Vine a este mundo en un año en el que los jóvenes se habían revelado frente a una constitución católica, racista y retrógrada. Un carácter lleno de esperanza motivó a unir las fuerzas ideológicas de la nación y a construir un documento que abrazara a los oprimidos y a los olvidados. Se habló de ambiente, se habló de paz y tras la firma del acuerdo con el M -19, apenas un año antes, parecían resplandecer nuevos principios para una nación azotada.
Soy de los colombianos que nunca caminamos campos minados, ni bebimos agua envenenada por algún grupo armado, de los que nos desplazábamos por las calles aterrados de la delincuencia común e inconscientes de lo que tras las montañas custodias sucede. Mis problemas eran mi color de cabello, que me subiera de peso, que estuviera solo o no ser popular.

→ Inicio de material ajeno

Organism: Homo sapiens
Source: ChEA3 tissue library, brain
Content: genes co-expressed with the factor in samples of this tissue

Co-expressed genes (300):
NSRP1, ZNF563, BPTF, EIF4BP4, MRGPRD, KCNA10, COX6CP8, ACTR3BP1, BNIP3P6, TRIM13, PSMD6, PROZ, RBM17P2, SMPD4P2, BTNL8, MRPS35P3, KIAA0408, MCF2, AC084121.14, RP11-420K14.2, ZNF33B, AC024937.2, RP11-420K14.3, ACVR2A, MTCYBP13,
RHOT1P3, SLC25A38P1, ZMYND19P1, NDUFB10P2, RP11-359I18.1, DRP2, C5AR2, GPX6, INMT, TCP1, ZNF333, VN1R87P, METTL21EP, FDPSP3, ZNF785, C1orf105, ANXA13, SPATA13, DBF4, RP11-345F18.1, GCNT2, AC139103.1, UACA, TMEM184A, NSUN6,
IDO1, ENPP7P2, TMEM161A, ZNF519P3, RP4-800O15.3, ASZ1, SYNC, RP11-420K14.6, CLEC4C, DDX50P2, SMIM31, RP11-758N13.3, PEX11B, OR8B4, ODAPH, CT476828.20, DLGAP5, DPYS, CHST12, ALPI, TRAPPC2, FBXO46, OR8B6P, PADI4, AC156455.2,
SENP8, PRRG4, LGALS2, DSG3, HMGCR, RP11-506H20.2, BMS1P2, ZBTB8B, PIK3R4, LYL1, RP11-217O12.1, DSTNP2, MYL6P5, PAX4, LTBR, TPTE2P1, ITGAL, NIBAN3, CHST14, SLC50A1, PARP4P3, PPIG, ZNF225, CYP2B7P, AMD1P4,
SLC39A8, TASL, SIGLEC9, BSND, TMEM191A, TSPAN10, KRT13, ZNF716, TRIM7, TRIM72, AL354828.2, RP11-1084A12.1, FAM86FP, PAIP2, ARID2, REG3A, TMEM41A, RP11-356M17.1, CCN6, SLIRP-OT1, KICS2, RP1-283E3.4, RP11-51L5.7, TMEM236, G6PC1,
SLFN12L, RP11-8L18.2, AC023908.1, WASHC2EP, FCAR, RP11-56P9.10, LTN1, LARS1, PSMA3P1, C3orf85, FBXO48, RP11-169K19.1, HNRNPCP3, CASS4, C7orf33, RP1-76C18.1, RANP4, DUXAP9, CTC-559E9.13, UBBP5, FAM25A, SLC23A1, SAA2-SAA4, FPR2, RPS20P22,
RP11-192I24.1, ACTG1P9, UGT2A3, LGALS9DP, RP11-351O2.2, IGKJ2, SHISAL2A, RP11-407P2.1, RP11-226E21.4, PHB1P12, CDC123, AL135791.1, CCER1, SPDYE17, CTC-281F24.3, GCSHP2, OR2AK2, ACER1, OR3A3, CYP2B6, TLR6, RP11-249L12.1, XRCC6P2, TMEM191C, POTEG,
CCDC150, RP5-944M2.4, RP11-548K12.6, FLT3LG, AC019109.1, RP11-15G8.1, RPL23AP35, OR7A15P, CASP10, RP11-419C19.3, LY6D, METTL8, MSTN, TRIM26, RP11-104C4.2, RSL24D1P8, HNRNPA1P53, GJD4, CYP3A7, MTAP, FAM91A3P, GARIN4, SLC27A5, CHP2, RPSAP52,
RPL23AP32, CTD-3193K9.1, CEACAM20, VDAC3, UGT1A1, CTD-2381F24.1, RP3-465N24.5, CYTL1, RP11-756A22.7, RP11-108M12.2, SPRYD4, SPMIP5, ADAM6, CCDC179, PCDHB9, PDE4DIPP4, VPS25, RP11-382B18.5, RP1-296G17.3, KLK10, CTD-2547E10.6, RP11-955H22.2, RP11-123C21.2, IFITM4P, KHDC1L,
MRPL44, TLE6, GALNS, VDAC1P1, GBP6, SYNJ2BP-COX16, FAM74A4, OOSP1, KRT8P36, SFT2D1, RP1-274L7.4, HYAL3, RP11-403I13.9, RP1-172N19.1, ADH4, MDS2, RIOK1, MS4A7, C1orf56, OR5AH1P, KCNE1, ZNF738, HSH2D, FER1L5, GGT6,
DFFB, RP11-382D8.3, C14orf39, POU5F1B, RP11-75A9.3, GALR1, STARP1, AC064850.4, PNLIPRP1, IGHG4, EXOC3L2, DUXAP8, UGT2B17, IGHG2, ARFGAP2, DCAF13P3, TRIM49B, MLKL, RP11-368M16.7, ALDOB, TIMM23B, HNRNPA1P16, RP11-481L19.3, TEN1, TIMM17B,
RP11-215A19.2, SEC14L6, TMEM221, ANTXRLP1, RP11-486A14.1, RP11-416K24.1, AC138028.1, FCGR2B, NDUFA5P5, TNFRSF9, RP11-506K19.1, AC055876.1, MSH2, MRPL42P4, ARHGAP42P5, SIGLEC10, C8orf44-SGK3, PBLD, NCCRP1, GS1-600G8.4, RP11-145A3.4, CTCFL, ZNF140, RP11-331G2.6, SEMA4A

Transcription factor: CENPBD1 (CENPB DNA-binding domain containing 1, pseudogene)
microRNA set: PCDH7
Species: Homo sapiens
Database: miEAA, miRTarBase mature

microRNAs (20):
- hsa-miR-190a-3p
- hsa-miR-1-3p
- hsa-miR-1277-5p
- hsa-miR-362-3p
- hsa-miR-3688-3p
- hsa-miR-603
- hsa-miR-6512-3p
- hsa-miR-4261
- hsa-miR-25-3p
- hsa-miR-338-3p
- hsa-miR-8076
- hsa-miR-8485
- hsa-miR-329-3p
- hsa-miR-4530
- hsa-miR-4789-5p
- hsa-miR-192-5p
- hsa-miR-4789-3p
- hsa-miR-6720-5p
- hsa-miR-3941
- hsa-miR-5011-5p
Organism: Danio rerio
Source: Alliance of Genome Resources disease annotations
Evidence codes: IEA electronic annotation

Associated genes (2):
- smad6b (SMAD family member 6b): implicated via orthology, IEA based on SMAD6 (Hsa)
- smad6a (SMAD family member 6a): implicated via orthology, IEA based on SMAD6 (Hsa)

Disease: craniosynostosis 7
A craniosynostosis characterized by skull deformity and the inability of the skull's growth to keep up with the developing brain that has material basis in a weakly penetrant heterozygous mutation in the SMAD6 gene on chromosome 15q22, typically with the risk allele of a common variant near the BMP2 gene on chromosome 20p12, resulting in potential intracranial pressure elevation.
Identifier: DOID:0060912
Synonyms: craniosynostosis 7, digenic; CRS7; CRS7, DIGENIC
Parent terms: is a digenic disease; is a craniosynostosis
MutLalpha complex
Homo sapiens, Gene Ontology annotations

A heterodimer involved in the recognition of base-base and small insertion/deletion mismatches. In human the complex consists of two subunits, MLH1 and PMS2.

Identifier: GO:0032389
Synonyms: MLH1/PMS2 complex; MutL-alpha complex
Parent terms: is a mismatch repair complex; is a nuclear protein-containing complex
Aspect: cellular component
Evidence codes: IBA biological aspect of ancestor; IEA electronic annotation; IPI physical interaction

Genes annotated directly (2):
- MLH1 (mutL homolog 1): part of, IPI PMID:11292842; IBA; IEA
- PMS2 (PMS1 homolog 2, mismatch repair system component): part of, IPI PMID:11292842; IBA; IEA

Sin embargo, nunca dejé de ver en el noticiero reportajes sobre personas degolladas, niños mutilados y aviones que lanzaban químicos y bombas. Alimenté a través de relatos el dolor ajeno, la sombra delineada de las cicatrices de las paredes tras un tiroteo. Supe entonces, que la guerra no me había tocado por una cuestión de fortuna.
Bogotá la inmaculada, la ciudad que veía la violencia como algo que había sacado de sus muros medievales, vio cómo en el atentado del Club el Nogal, hombres de todas las clases sociales saltaban horrorizados huyendo del fuego que había causado una bomba oculta en un carro parqueado en las fauces de la lujosa construcción.
En un intento nauseabundo por acallar las fuerzas de la infamia, por calmar a la bestia que surgió de las inconformidades sociales, el entonces presidente Andrés Pastrana comenzó un acuerdo de paz en el que cedió parte del territorio colombiano a los grupos de guerra de izquierda.